14-17 ноября 1920 года. Крым
«Русские люди! Ведя неравную борьбу с угнетателями, Русская Армия защищала последний клочок России, на котором сохранились закон и справедливость. Сознавая свою ответственность, я с самого начала стремился учесть возможное развитие событий. Я приказал произвести эвакуацию всех, кто последует за Русской Армией в её пути на Голгофу: семьи солдат и офицеров, государственных служащих с семьями и каждого, кому угрожает опасность, если он попадёт в руки врага.

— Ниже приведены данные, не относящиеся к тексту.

One subsystem of bin14.fa_assembly.RAST.mdl (vicru93/Community-scale-metabolic-modelling-in-AD), a genome-scale metabolic model of an organism or community that the file does not name: 14 reactions and 23 genes.
The model file names no subsystems; reactions are grouped by the subsystem or pathway that their identifiers have in BiGG, VMH, KEGG or MetaCyc.

1. 4-Guanidinobutanamide amidohydrolase, EC 3.5.1.4
   H2O + 4-Guanidinobutanamide -> NH3 + 4-Guanidinobutanoate  (cytosol)
   Genes: bin14.fa_assembly.RAST.CDS.529 and bin14.fa_assembly.RAST.CDS.529_mRNA
   Rhea 34378, 34376; KEGG R03180; MetaNetX MNXR95812

2. rxn05129
   Phosphocreatine -> Phosphate + Creatinine  (cytosol)
   KEGG R07420; MetaNetX MNXR111061

3. ATP:L-glutamate 5-phosphotransferase, EC 2.7.2.11
   ATP + L-Glutamate -> ADP + L-Glutamyl 5-phosphate  (cytosol)
   Genes: bin14.fa_assembly.RAST.CDS.246
   Rhea 14878, 14880; KEGG R00239; MetaNetX MNXR100277

4. L-glutamate-5-semialdehyde:NADP+ 5-oxidoreductase (phosphorylating), EC 1.2.1.41
   NADPH + H+ + L-Glutamyl 5-phosphate -> NADP + Phosphate + L-Glutamate5-semialdehyde  (cytosol)
   Genes: bin14.fa_assembly.RAST.CDS.247 and bin14.fa_assembly.RAST.CDS.1700_mRNA and bin14.fa_assembly.RAST.CDS.247_mRNA and bin14.fa_assembly.RAST.CDS.1700
   Rhea 19544, 19543; KEGG R03313; MetaNetX MNXR99896

5. L-Glutamate 5-semialdehyde:NAD+ oxidoreductase, EC 1.5.1.12, 1.2.1.88
   H2O + NAD + L-Glutamate5-semialdehyde -> NADH + L-Glutamate + 2 H+  (cytosol)
   Genes: (bin14.fa_assembly.RAST.CDS.1247_mRNA and bin14.fa_assembly.RAST.CDS.1247) or bin14.fa_assembly.RAST.CDS.1247
   Rhea 30238, 30236; KEGG R00245; MetaNetX MNXR103352

6. Acetyl-CoA:L-glutamate N-acetyltransferase, EC 2.3.1.1
   Acetyl-CoA + L-Glutamate -> CoA + H+ + N-Acetyl-L-glutamate  (cytosol)
   Genes: (bin14.fa_assembly.RAST.CDS.1641 and bin14.fa_assembly.RAST.CDS.1641_mRNA) or (bin14.fa_assembly.RAST.CDS.715 and bin14.fa_assembly.RAST.CDS.715_mRNA)
   Rhea 24295; KEGG R00259; MetaNetX MNXR95259

7. L-Ornithine:2-oxo-acid aminotransferase, EC 2.6.1.13
   L-Glutamate + L-Glutamate5-semialdehyde -> 2-Oxoglutarate + Ornithine  (cytosol)
   Rhea 25163; KEGG R00667; MetaNetX MNXR102220

8. L-ornithine ammonia-lyase (cyclizing; L-proline-forming), EC 4.3.1.12
   Ornithine -> NH3 + L-Proline  (cytosol)
   Genes: bin14.fa_assembly.RAST.CDS.523 and bin14.fa_assembly.RAST.CDS.523_mRNA
   Rhea 24369, 24371; KEGG R00671; MetaNetX MNXR102218

9. Proline dehydrogenase, EC 1.5.99.8
   FAD + L-Proline <-> FADH2 + 1-Pyrroline-5-carboxylate  (cytosol)
   Genes: bin14.fa_assembly.RAST.CDS.2183 and bin14.fa_assembly.RAST.CDS.2183_mRNA
   KEGG R10507; MetaNetX MNXR139796, MNXR103187

10. Carbamoyl-phosphate:L-ornithine carbamoyltransferase, EC 2.1.3.3
   Ornithine + Carbamoylphosphate -> Phosphate + H+ + Citrulline  (cytosol)
   Genes: bin14.fa_assembly.RAST.CDS.590_mRNA and bin14.fa_assembly.RAST.CDS.590
   Rhea 19516; KEGG R01398; MetaNetX MNXR141874, MNXR102137

11. L-ornithine carboxy-lyase (putrescine-forming), EC 4.1.1.17
   Ornithine + H+ -> CO2 + Putrescine  (cytosol)
   Rhea 22965, 22967; KEGG R00670; MetaNetX MNXR102209

12. carboxyspermidine:NADP+ oxidoreductase, EC 1.5.1.-, 1.5.1.43
   NADPH + H+ + Putrescine + L-Aspartate4-semialdehyde <-> H2O + NADP + (2S)-2-amino-5-[(3-aminopropyl)amino]pentanoate  (cytosol)
   Genes: bin14.fa_assembly.RAST.CDS.755 and bin14.fa_assembly.RAST.CDS.755_mRNA
   Rhea 34114, 34113; KEGG R09079; MetaNetX MNXR96936

13. carboxyspermidine carboxy-lyase (spermidine-forming), EC 4.1.1.96, 4.1.1.-
   H+ + (2S)-2-amino-5-[(3-aminopropyl)amino]pentanoate -> CO2 + Spermidine  (cytosol)
   Genes: bin14.fa_assembly.RAST.CDS.754 and bin14.fa_assembly.RAST.CDS.754_mRNA
   Rhea 34096, 34098; KEGG R09081; MetaNetX MNXR96935

14. L-glutamate 5-semialdehyde dehydratase (spontaneous)
   L-Glutamate5-semialdehyde -> H2O + H+ + 1-Pyrroline-5-carboxylate  (cytosol)
   Rhea 28237; KEGG R03314; MetaNetX MNXR139188, MNXR99897

Genes: bin14.fa_assembly.RAST.CDS.246, bin14.fa_assembly.RAST.CDS.1641, bin14.fa_assembly.RAST.CDS.1641_mRNA, bin14.fa_assembly.RAST.CDS.715, bin14.fa_assembly.RAST.CDS.715_mRNA, bin14.fa_assembly.RAST.CDS.523, bin14.fa_assembly.RAST.CDS.523_mRNA, bin14.fa_assembly.RAST.CDS.2183, bin14.fa_assembly.RAST.CDS.2183_mRNA, bin14.fa_assembly.RAST.CDS.529, bin14.fa_assembly.RAST.CDS.529_mRNA, bin14.fa_assembly.RAST.CDS.247, bin14.fa_assembly.RAST.CDS.1700_mRNA, bin14.fa_assembly.RAST.CDS.247_mRNA, bin14.fa_assembly.RAST.CDS.1700, bin14.fa_assembly.RAST.CDS.1247_mRNA, bin14.fa_assembly.RAST.CDS.1247, bin14.fa_assembly.RAST.CDS.590_mRNA, bin14.fa_assembly.RAST.CDS.590, bin14.fa_assembly.RAST.CDS.754, bin14.fa_assembly.RAST.CDS.754_mRNA, bin14.fa_assembly.RAST.CDS.755, bin14.fa_assembly.RAST.CDS.755_mRNA

Subsystem: Arginine and proline metabolism
AGORA2 Alloscardovia omnicolens 1036 GVAG 103 587 17548 30 31: Propanoate metabolism
Organism: Alloscardovia omnicolens 1036 GVAG 103 587 17548 30 31
4 reactions and 6 genes.

reaction | equation | compartment | EC | gene rule | PMID
Acetoacetyl Coenzyme A:Acetate Coa-Transferase | Acetoacetate + ATP + CoA -> Acetoacetyl-CoA + AMP + Diphosphate | cytosol | 6.2.1.16 | (AC986_RS07260 or AC986_RS03625 or AC986_RS02540) and unknown gene | -
2-Oxobutanoate formate lyase | 2-Oxobutanoate + CoA -> Formate + Propanoyl-CoA | cytosol | 2.3.1.54 | AC986_RS03700 | -
Phosphate acetyltransferase | phosphate + Propanoyl-CoA -> CoA + Propanoyl phosphate | cytosol | 2.3.1.8 | AC986_RS03935 | -
Propionate kinase | ADP + Propanoyl phosphate <-> ATP + Propionate | cytosol | 2.7.2.1 | AC986_RS03940 | -

Genes: AC986_RS07260, AC986_RS03625, AC986_RS02540, AC986_RS03700, AC986_RS03940, AC986_RS03935
Transport, Inner Membrane in Escherichia coli UTI89 (genome 364106.46) (part 1 of 2)
Subsystem of BiGGr 364106_46, a genome-scale metabolic model of Escherichia coli UTI89 (genome 364106.46). It holds 301 reactions and 250 genes.
The model file names no subsystems; reactions are grouped by the subsystem or pathway that their identifiers have in BiGG, VMH, KEGG or MetaCyc.

1. sucrose transport via PEP:Pyr  (periplasm) (SUCptspp)
   phosphonatoenolpyruvate [cytosol] + sucrose [periplasm] -> pyruvate [cytosol] + sucrose 6(F)-phosphate(2-) [cytosol]
   Genes: MBPPAJAK_02552 and MBPPAJAK_02550 and MBPPAJAK_02551 and MBPPAJAK_02562

2. pyruvate reversible transport via proton symport (periplasm) (PYRt2rpp)
   hydron [periplasm] + pyruvate [periplasm] <-> hydron [cytosol] + pyruvate [cytosol]

3. 2-oxoglutarate reversible transport via symport (periplasm) (AKGt2rpp)
   2-oxoglutarate(2-) [periplasm] + hydron [periplasm] <-> 2-oxoglutarate(2-) [cytosol] + hydron [cytosol]
   Genes: MBPPAJAK_02698

4. L-tryptophan reversible transport via proton symport (periplasm) (TRPt2rpp)
   hydron [periplasm] + L-tryptophan zwitterion [periplasm] <-> hydron [cytosol] + L-tryptophan zwitterion [cytosol]
   Genes: MBPPAJAK_03339 or MBPPAJAK_03946 or MBPPAJAK_00108

5. L-tyrosine reversible transport via proton symport (periplasm) (TYRt2rpp)
   hydron [periplasm] + L-tyrosine [periplasm] <-> hydron [cytosol] + L-tyrosine [cytosol]
   Genes: MBPPAJAK_01939 or MBPPAJAK_00108

6. Xanthosine transport via proton symport (periplasm) (XTSNt2rpp)
   hydron [periplasm] + xanthosine [periplasm] <-> hydron [cytosol] + xanthosine [cytosol]
   Genes: MBPPAJAK_02540

7. acetoacetate transport via proton symport  (periplasm) (ACACt2pp)
   acetoacetate [periplasm] + hydron [periplasm] <-> acetoacetate [cytosol] + hydron [cytosol]
   Genes: MBPPAJAK_02317

8. L-arabinose transport via proton symport (periplasm) (ARBt2rpp)
   aldehydo-L-arabinose [periplasm] + hydron [periplasm] <-> aldehydo-L-arabinose [cytosol] + hydron [cytosol]
   Genes: MBPPAJAK_03012

9. L-arabinose transport via proton antiport (periplasm) (ARBt3ipp)
   aldehydo-L-arabinose [cytosol] + hydron [periplasm] -> aldehydo-L-arabinose [periplasm] + hydron [cytosol]
   Genes: MBPPAJAK_01604

10. L-arabinose transport via ABC system (periplasm) (ARBabcpp), EC 3.6.3.17
   aldehydo-L-arabinose [periplasm] + ATP(4-) [cytosol] + H2O [cytosol] -> ADP(3-) [cytosol] + aldehydo-L-arabinose [cytosol] + hydron [cytosol] + phosphate [cytosol]
   Genes: MBPPAJAK_01931 and MBPPAJAK_01933 and MBPPAJAK_01932

11. adenine transport via proton symport (reversible) (periplasm) (ADEt2rpp)
   adenine [periplasm] + hydron [periplasm] <-> adenine [cytosol] + hydron [cytosol]
   Genes: MBPPAJAK_03887 or MBPPAJAK_03951 or MBPPAJAK_03907

12. allantoin transport in via proton symport (periplasm) (ALLTNt2rpp)
   1-(5-hydroxy-2-oxo-2,3-dihydroimidazol-4-yl)urea [periplasm] + hydron [periplasm] <-> 1-(5-hydroxy-2-oxo-2,3-dihydroimidazol-4-yl)urea [cytosol] + hydron [cytosol]
   Genes: MBPPAJAK_00495

13. L-asparagine reversible transport via proton symport (periplasm) (ASNt2rpp)
   L-asparagine [periplasm] + hydron [periplasm] <-> L-asparagine [cytosol] + hydron [cytosol]
   Genes: MBPPAJAK_01532

14. L-fucose transport via proton symport (periplasm) (FUCtpp)
   alpha-L-fucose [periplasm] + hydron [periplasm] <-> alpha-L-fucose [cytosol] + hydron [cytosol]
   Genes: MBPPAJAK_02943

15. D-galactarte transport via proton symport, reversible (periplasm) (GALCTt2rpp)
   galactarate(2-) [periplasm] + hydron [periplasm] <-> galactarate(2-) [cytosol] + hydron [cytosol]
   Genes: MBPPAJAK_02931 or MBPPAJAK_03309

16. acetate reversible transport via proton symport (periplasm) (ACt2rpp)
   acetate [periplasm] + hydron [periplasm] <-> acetate [cytosol] + hydron [cytosol]
   Genes: MBPPAJAK_00009
## Related pathways
- Citrate cycle (TCA cycle); Arginine biosynthesis; Alanine, aspartate and glutamate metabolism; Glycine, serine and threonine metabolism; Cysteine and methionine metabolism; Valine, leucine and isoleucine biosynthesis; Lysine biosynthesis; Lysine degradation; Pyruvate metabolism; Propanoate metabolism; Methane metabolism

Посадка на корабли будет происходить под контролем армии, знающей, что суда для неё готовы и ждут в портах, согласно ранее утверждённому плану. Я сделал всё, что было в моих силах, чтобы выполнить свой долг перед армией и населением.
Нам неизвестно, что ожидает нас в будущем.
У нас нет иной земли, кроме Крыма. У нас нет дома. Как всегда откровенно, я предупреждаю о том, что вас ожидает.
Господи! Дай нам сил и мудрости преодолеть и пережить это страшное для России время».
Этот приказ Главнокомандующего был подобен грому среди ясного неба. Никто не ждал такой внезапной и скоропостижной катастрофы. Севастополь преобразился в считанные часы. Озабоченные люди заполнили улицы, все спешили на пристань, где началась погрузка. Магазины продолжали торговлю, взвинтив цены до последнего предела. За хлебом выстроились длинные очереди. Многие искали валюту, готовые отдать за неё всё, но валюты не было. Кое-где вспыхнули беспорядки, но их быстро подавили. Только и остался лежать напоминанием убитый на Нахимовском проспекте. Пробегавшие мимо осведомлялись друг у друга, кто это и за что убит, но никто не ведал ответа. На одной из пристаней застрелили офицера, пытавшегося ссаживать уже погрузившихся. На просьбу представителей города о поддержании порядка, Врангель, как рассказывали ответил: «Я прикажу расстрелять ещё сотню, но наведу порядок!»